Portanto, a definição de mudança terá que expressar corretamente esse caráter de continuidade e de incompletude. Ninguém diz que algo que permanece o mesmo está em mudança, assim como ninguém diz que algo que chegou ao seu termo está em mudança. Alguém que permanece no ponto A não está em movimento. Alguém que chegou ao ponto B partindo de A não está em movimento. Só está em movimento quem já ultrapassou A e não chegou ainda em B. 

Aristóteles define a mudança como "a realização daquilo que existe potencialmente enquanto existe potencialmente". O aristotelismo medieval definirá a mudança como a "redução da potência ao ato enquanto potência". Descartes, no século XVII, sinceramente ou não, protestava contra a alegada obscuridade e incompreensibilidade dessa definição de mudança. No entanto, a obscuridade é aparente e se desfaz tão logo pensemos sobre a nossa experiência da mudança.

Segundo dito acima, a mudança não é inteiramente nem potência e nem ato, para utilizar a terminologia escolástica. O potencial não é ainda realidade, não é ser. O que é ato, aquilo que é efetivo e realizado, já é ser, uma realidade. A mudança está a meio caminho do não-ser e do ser. Parece algo fantasmagórico ou mesmo contraditório. Como algo pode a um só tempo existir e não existir? A resposta reside na identificação daquilo que na mudança existe e daquilo que nela não existe ainda. 

Obviamente, a mesma coisa não pode existir e não existir ao mesmo tempo e em um mesmo sentido. Ninguém pode estar e não estar no ponto A simultaneamente. Se algo sai do ponto A na direção do ponto B, não está mais em A, mas isso não significa que não esteja em lugar nenhum. Está em algum ponto entre A e B. Qualquer que seja esse ponto, ele é real, embora não seja B. Se o objetivo é chegar em B, então qualquer ponto diferente de A na direção de B será uma distância já percorrida. 

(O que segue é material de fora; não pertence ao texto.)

MapMan bin: Protein homeostasis > protein quality control > mitochondrial Hsp70 chaperone system > nucleotide exchange factor (MGE)
Species: Daucus carota
Database: MapMan bin assignment (PLAZA 5.0)
Identifier: 19.1.3.3
Parent terms: is a Protein homeostasis > protein quality control > mitochondrial Hsp70 chaperone system

Genes assigned to this bin (2):
- DCAR_017107
- DCAR_016649
Protein pupylation in Corynebacterium appendicis CIP 107643

Class: Protein modification. Proteins placed by automatic annotation (unreviewed entries).

Other members. Genes: pafA (SAMN05444817_102235, A0A1N7IWT7)
KBase model GCF_000017225.1: Lipopolysaccharide biosynthesis
Organism: Methanococcus maripaludis C7
18 reactions.
The model file names no subsystems; reactions are grouped by the subsystem or pathway that their identifiers have in BiGG, VMH, KEGG or MetaCyc.

1. phosphoenolpyruvate:D-arabinose-5-phosphate C-(1-carboxyvinyl)transferase (phosphate-hydrolysing, 2-carboxy-2-oxoethyl-forming) (rxn02331_c0), EC 2.5.1.55, 4.1.2.16
   H2O + Phosphoenolpyruvate + D-Arabinose5-phosphate → Phosphate + 3-Deoxy-D-manno-octulosonate8-phosphate  (cytosol)

2. 3-Deoxy-D-manno-octulosonate-8-phosphate 8-phosphohydrolase (rxn02404_c0), EC 3.1.3.45
   H2O + 3-Deoxy-D-manno-octulosonate8-phosphate → Phosphate + KDO  (cytosol)

3. CTP:3-deoxy-D-manno-octulosonate cytidylyltransferase (rxn02405_c0), EC 2.7.7.38
   CTP + KDO → PPi + H+ + CMP-KDO  (cytosol)

4. CMP-3-deoxy-D-manno-oct-2-ulosonate:(KDO)-lipid IVA 3-deoxy-D-manno-oct-2-ulosonate transferase (rxn03439_c0), EC 2.4.99.13
   CMP-KDO + KDO-lipid IV(A) → CMP + H+ + kdo2-lipid iva  (cytosol)

5. Endotoxin Synthesis (lauroyl transferase) (rxn06865_c0), EC 2.3.1.-, 2.3.1.241
   kdo2-lipid iva + Dodecanoyl-ACP → Lauroyl-KDO2-lipid IV(A) + ACP  (cytosol)

6. Endotoxin Synthesis (myristoyl transferase) (rxn06848_c0), EC 2.3.1.-
   Lauroyl-KDO2-lipid IV(A) + Myristoyl-ACP → kdo2-lipid a + ACP  (cytosol)

7. CMP-3-deoxy-D-manno-oct-2-ulosonate:lipid IVA 3-deoxy-D-manno-oct-2-ulosonate transferase (rxn03182_c0), EC 2.4.99.12
   CMP-KDO + Lipid IV(A) → CMP + H+ + KDO-lipid IV(A)  (cytosol)

8. (R)-3-Hydroxytetradecanoly-[acyl-carrier-protein]:UDP-N-acetyl-glucosamine 3-O-(3-hydroxytetradecanoyl)transferase (rxn06729_c0), EC 2.3.1.129
   UDP-N-acetylglucosamine + H+ + HMA → UDP-3-O-(beta-hydroxymyristoyl)-N-acetylglucosamine + ACP  (cytosol)

9. UDP-3-O-[(3R)-3-hydroxymyristoyl]-N-acetylglucosamine amidohydrolase (rxn03146_c0), EC 3.5.1.108
   H2O + UDP-3-O-(beta-hydroxymyristoyl)-N-acetylglucosamine → Acetate + UDP-3-O-(beta-hydroxymyristoyl)-D-glucosamine  (cytosol)

10. (3R)-3-hydroxymyristoyl-[acyl-carrier protein]:UDP-3-O-[(3R)-3-hydroxymyristoyl]-alpha-D-glucosamine N-acetyltransferase (rxn06723_c0), EC 2.3.1.191
   UDP-3-O-(beta-hydroxymyristoyl)-D-glucosamine + HMA → UDP-2,3-bis(3-hydroxytetradecanoyl)glucosamine + ACP  (cytosol)

11. UDP-2,3-bis[(3R)-3-hydroxymyristoyl]-alpha-D-glucosamine 2,3-bis[(3R)-3-hydroxymyristoyl]-beta-D-glucosaminyl 1-phosphate phosphohydrolase (rxn03130_c0), EC 3.6.1.54
   H2O + UDP-2,3-bis(3-hydroxytetradecanoyl)glucosamine → 2 H+ + UMP + Lipid X  (cytosol)

12. UDP-2,3-bis(3-hydroxytetradecanoyl)glucosamine:2,3-bis-(3-hydroxytetradecanoyl)-alpha-D-glucosaminyl-1-phosphate 2,3-bis(3-hydroxytetradecanoyl)-glucosaminyltransferase (rxn03159_c0), EC 2.4.1.182
   UDP-2,3-bis(3-hydroxytetradecanoyl)glucosamine + Lipid X → UDP + Lipid A disaccharide  (cytosol)

13. ATP:2,3,2',3'-tetrakis(3-hydroxytetradecanoyl)-D-glucosaminyl-beta-D-1,6-glucosaminyl-alpha-phosphate 4-O'-phosphotransferase (rxn03181_c0), EC 2.7.1.130
   ATP + Lipid A disaccharide → ADP + H+ + Lipid IV(A)  (cytosol)

14. D-glycero-beta-D-manno-heptose-7-phosphate aldose-ketose-isomerase (rxn03917_c0), EC 5.3.1.28
   Sedoheptulose7-phosphate → D-Glycero-D-manno-heptose7-phosphate  (cytosol)

15. ATP:D-glycero-beta-D-manno-heptose 7-phosphate 1-phosphotransferase (rxn03918_c0), EC 2.7.1.167
   ATP + D-Glycero-D-manno-heptose7-phosphate → ADP + H+ + D-Glycero-D-manno-heptose1-7-bisphosphate  (cytosol)

16. D-glycero-beta-D-manno-heptose 1,7-bisphosphate 7-phosphohydrolase (rxn03919_c0), EC 3.1.3.82
   H2O + D-Glycero-D-manno-heptose1-7-bisphosphate → Phosphate + D-Glycero-D-manno-heptose1-phosphate  (cytosol)

17. ATP:D-glycero-beta-D-manno-heptose 1-phosphate adenylyltransferase (rxn03916_c0), EC 2.7.7.70
   ATP + D-Glycero-D-manno-heptose1-phosphate → PPi + ADP-D-glycero-D-manno-heptose  (cytosol)

18. ADP-D-glycero-D-manno-heptose 6-epimerase (rxn03511_c0), EC 5.1.3.20
   ADP-D-glycero-D-manno-heptose → ADP-L-glycero-D-manno-heptose  (cytosol)
10. Allantoin transport via diffusion (extracellular to periplasm) (ALLTNtex)
   Allantoin [extracellular space] ⇌ Allantoin [periplasm]

11. GlcNAc-anhMurNAc transport via diffusion (extracellular to periplasm) (ANHGMtex)
   N-Acetyl-D-glucosamine(anhydrous)N-Acetylmuramic acid [extracellular space] ⇌ N-Acetyl-D-glucosamine(anhydrous)N-Acetylmuramic acid [periplasm]

12. L-arginine transport via diffusion (extracellular to periplasm) (ARGtex)
   L-Arginine [extracellular space] ⇌ L-Arginine [periplasm]

13. L-aspartate transport via diffusion (extracellular to periplasm) (ASPtex)
   L-Aspartate [extracellular space] ⇌ L-Aspartate [periplasm]

14. Beta-alanine transport via diffusion (extracellular to periplasm) (BALAtex)
   Beta-Alanine [extracellular space] ⇌ Beta-Alanine [periplasm]

15. Butanesulfonate transport via diffusion (extracellular to periplasm) (BUTSO3tex)
   Butanesulfonate [extracellular space] ⇌ Butanesulfonate [periplasm]
   Genes: WP_066086138.1

16. Butyrate transport via diffusion (extracellular to periplasm) (BUTtex)
   Butyrate (n-C4:0) [extracellular space] ⇌ Butyrate (n-C4:0) [periplasm]
   Genes: WP_066086138.1

17. Calcium (Ca+2) transport via diffusion (extracellular to periplasm) (CA2tex), EC 3.6.3.8
   Calcium [extracellular space] ⇌ Calcium [periplasm]
   Genes: WP_066086138.1

18. Cadmium (Cd+2) transport via diffusion (extracellular to periplasm) (CD2tex)
   Cadmium [extracellular space] ⇌ Cadmium [periplasm]
   Genes: WP_066086138.1

19. L-Cysteinylglycine transport via diffusion (extracellular to periplasm) (CGLYtex)
   Cys-Gly [extracellular space] ⇌ Cys-Gly [periplasm]

20. Cellobiose transport transport via diffusion extracellular to periplasm (CLBtex)
   Cellobiose [extracellular space] ⇌ Cellobiose [periplasm]
   Genes: WP_066095394.1

21. Cellobiose transport via permease (CLBtpp)
   Cellobiose [periplasm] → Cellobiose [cytosol]

22. Chloride (Cl-1) transport via diffusion (extracellular to periplasm) (CLtex)
   Chloride [extracellular space] ⇌ Chloride [periplasm]
   Genes: WP_066086138.1

23. CO2 transport via diffusion (extracellular to periplasm) (CO2tex)
   CO2 [extracellular space] ⇌ CO2 [periplasm]
   Genes: WP_066086138.1

24. Cobalt (Co+2) transport via diffusion (extracellular to periplasm) (COBALT2tex)
   Co2+ [extracellular space] ⇌ Co2+ [periplasm]
   Genes: WP_066086138.1

25. L-carnitine transport via diffusion (extracellular to periplasm) (CRNtex)
   L-Carnitine [extracellular space] ⇌ L-Carnitine [periplasm]

26. Copper (Cu+2) transport via diffusion (extracellular to periplasm) (CU2tex)
   Cu2+ [extracellular space] ⇌ Cu2+ [periplasm]
   Genes: WP_066086138.1

27. Copper (Cu+1) transport via diffusion (extracellular to periplasm) (CUtex)
   Cu+ [extracellular space] ⇌ Cu+ [periplasm]
   Genes: WP_066086138.1

28. D-arabinose transport via diffusion (extracellular to periplasm) (DARBtex)
   D Arabinose [extracellular space] ⇌ D Arabinose [periplasm]
   Genes: WP_066095394.1

29. Decanoate transport via diffusion (extracellular to periplasm) (DCAtex)
   Decanoate (n-C10:0) [extracellular space] ⇌ Decanoate (n-C10:0) [periplasm]

30. D-serine transport via diffusion (extracellular to periplasm) (DSERtex)
   D-Serine [extracellular space] ⇌ D-Serine [periplasm]

31. Ethanesulfonate transport via diffusion (extracellular to periplasm) (ETHSO3tex)
   Ethanesulfonate [extracellular space] ⇌ Ethanesulfonate [periplasm]
   Genes: WP_066086138.1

Como o objetivo é B, qualquer distância percorrida antes de B deixa uma outra distância ainda a ser percorrida. Então, existe uma extensão percorrida e uma extensão a percorrer. O que foi percorrido já é uma realidade, o que ainda será percorrido é uma potencialidade. Quando B tiver sido alcançado, não haverá mais mudança. Assim, a mudança é sempre uma potencialidade não completamente realizada, efetivada. 

Voltando à definição de Aristóteles, a mudança é "a realização daquilo que existe potencialmente enquanto existe potencialmente". Isto é, a mudança é uma potencialidade cuja realização não exauriu  a potencialidade. É uma potencialidade inesgotada, mas em vias de esgotar-se. Disso se segue que o término de uma mudança é o exaurimento de uma potencialidade. No ponto B, a mudança de A para B está encerrada. No ponto A, a mudança de A para B é apenas uma potencialidade. Em qualquer ponto entre A e B, a mudança é uma potencialidade ainda não completamente realizada.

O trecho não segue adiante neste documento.